## EXERCISE REQUIREMENTS
Once you have read the listing, output it exactly and completely.

## RECORDS PROVIDED
21248. dummyER signal peptide recognition (dummyER_co_translation_TC_sec_SRC_complex)
   dummyER_translocate_1 => dummyER_translocate_2  (cytoplasm)

21249. Biding of dummyER-SRPC-SRC to the translocator SEC61C SRCPC and SRC dissociation (dummyER_co_translation_TC_sec_SEC61C_complex)
   2 H2O + 2 GTP + dummyER_translocate_2 => H+ + 2 phosphate + 2 GDP + dummyER_translocate_3  (cytoplasm)

21250. Biding of dummyER-SRPC-SRC to the translocator SEC61C alternative SRCPC and SRC dissociation (dummyER_co_translation_TC_sec_SSH1C_complex)
   2 H2O + 2 GTP + dummyER_translocate_2 => H+ + 2 phosphate + 2 GDP + dummyER_translocate_3  (cytoplasm)

21251. translate_dummy
   52.7012 Ala-tRNA(Ala) + 18.4592 Arg-tRNA(Arg) + 11.682 Asn-tRNA(Asn) + 34.1731 Asp-tRNA(Asp) + 0.758126 Cys-tRNA(Cys) + 12.107 Gln-tRNA(Gln) + 34.667 Glu-tRNA(Glu) + 33.3575 Gly-tRNA(Gly) + 7.61572 His-tRNA(His) + 22.135 Ile-tRNA(Ile) + 34.0467 Leu-tRNA(Leu) + 32.8751 Lys-tRNA(Lys) + 5.82379 Met-tRNA(Met) + 15.3808 Phe-tRNA(Phe) + 18.9187 Pro-tRNA(Pro) + 21.2964 Ser-tRNA(Ser) + 21.9857 Thr-tRNA(Thr) + 3.26224 Trp-tRNA(Trp) + 11.7165 Tyr-tRNA(Tyr) + 30.394 Val-tRNA(Val) => 52.7012 tRNA(Ala) + 18.4592 tRNA(Arg) + 11.682 tRNA(Asn) + 34.1731 tRNA(Asp) + 0.758126 tRNA(Cys) + 12.107 tRNA(Gln) + 34.667 tRNA(Glu) + 33.3575 tRNA(Gly) + 7.61572 tRNA(His) + 22.135 tRNA(Ile) + 34.0467 tRNA(Leu) + 32.8751 tRNA(Lys) + 5.82379 tRNA(Met) + 15.3808 tRNA(Phe) + 18.9187 tRNA(Pro) + 21.2964 tRNA(Ser) + 21.9857 tRNA(Thr) + 3.26224 tRNA(Trp) + 11.7165 tRNA(Tyr) + 30.394 tRNA(Val) + dummy  (cytoplasm)

21252. BGL signal peptide recognition (BGL_co_translation_TC_sec_SRPC_complex)
   BGL_peptide => BGL_translocate_1  (cytoplasm)

21253. BGL signal peptide recognition (BGL_co_translation_TC_sec_SRC_complex)
   BGL_translocate_1 => BGL_translocate_2  (cytoplasm)

21254. Biding of BGL-SRPC-SRC to the translocator SEC61C SRCPC and SRC dissociation (BGL_co_translation_TC_sec_SEC61C_complex)
   2 H2O + 2 GTP + BGL_translocate_2 => H+ + 2 phosphate + 2 GDP + BGL_translocate_3  (cytoplasm)

21255. Biding of BGL-SRPC-SRC to the translocator SEC61C alternative SRCPC and SRC dissociation (BGL_co_translation_TC_sec_SSH1C_complex)
   2 H2O + 2 GTP + BGL_translocate_2 => H+ + 2 phosphate + 2 GDP + BGL_translocate_3  (cytoplasm)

## ANSWER BELOW
21248. dummyER signal peptide recognition (dummyER_co_translation_TC_sec_SRC_complex)
   dummyER_translocate_1 => dummyER_translocate_2  (cytoplasm)

21249. Biding of dummyER-SRPC-SRC to the translocator SEC61C SRCPC and SRC dissociation (dummyER_co_translation_TC_sec_SEC61C_complex)
   2 H2O + 2 GTP + dummyER_translocate_2 => H+ + 2 phosphate + 2 GDP + dummyER_translocate_3  (cytoplasm)

21250. Biding of dummyER-SRPC-SRC to the translocator SEC61C alternative SRCPC and SRC dissociation (dummyER_co_translation_TC_sec_SSH1C_complex)
   2 H2O + 2 GTP + dummyER_translocate_2 => H+ + 2 phosphate + 2 GDP + dummyER_translocate_3  (cytoplasm)

21251. translate_dummy
   52.7012 Ala-tRNA(Ala) + 18.4592 Arg-tRNA(Arg) + 11.682 Asn-tRNA(Asn) + 34.1731 Asp-tRNA(Asp) + 0.758126 Cys-tRNA(Cys) + 12.107 Gln-tRNA(Gln) + 34.667 Glu-tRNA(Glu) + 33.3575 Gly-tRNA(Gly) + 7.61572 His-tRNA(His) + 22.135 Ile-tRNA(Ile) + 34.0467 Leu-tRNA(Leu) + 32.8751 Lys-tRNA(Lys) + 5.82379 Met-tRNA(Met) + 15.3808 Phe-tRNA(Phe) + 18.9187 Pro-tRNA(Pro) + 21.2964 Ser-tRNA(Ser) + 21.9857 Thr-tRNA(Thr) + 3.26224 Trp-tRNA(Trp) + 11.7165 Tyr-tRNA(Tyr) + 30.394 Val-tRNA(Val) => 52.7012 tRNA(Ala) + 18.4592 tRNA(Arg) + 11.682 tRNA(Asn) + 34.1731 tRNA(Asp) + 0.758126 tRNA(Cys) + 12.107 tRNA(Gln) + 34.667 tRNA(Glu) + 33.3575 tRNA(Gly) + 7.61572 tRNA(His) + 22.135 tRNA(Ile) + 34.0467 tRNA(Leu) + 32.8751 tRNA(Lys) + 5.82379 tRNA(Met) + 15.3808 tRNA(Phe) + 18.9187 tRNA(Pro) + 21.2964 tRNA(Ser) + 21.9857 tRNA(Thr) + 3.26224 tRNA(Trp) + 11.7165 tRNA(Tyr) + 30.394 tRNA(Val) + dummy  (cytoplasm)

21252. BGL signal peptide recognition (BGL_co_translation_TC_sec_SRPC_complex)
   BGL_peptide => BGL_translocate_1  (cytoplasm)

21253. BGL signal peptide recognition (BGL_co_translation_TC_sec_SRC_complex)
   BGL_translocate_1 => BGL_translocate_2  (cytoplasm)

21254. Biding of BGL-SRPC-SRC to the translocator SEC61C SRCPC and SRC dissociation (BGL_co_translation_TC_sec_SEC61C_complex)
   2 H2O + 2 GTP + BGL_translocate_2 => H+ + 2 phosphate + 2 GDP + BGL_translocate_3  (cytoplasm)

21255. Biding of BGL-SRPC-SRC to the translocator SEC61C alternative SRCPC and SRC dissociation (BGL_co_translation_TC_sec_SSH1C_complex)
   2 H2O + 2 GTP + BGL_translocate_2 => H+ + 2 phosphate + 2 GDP + BGL_translocate_3  (cytoplasm)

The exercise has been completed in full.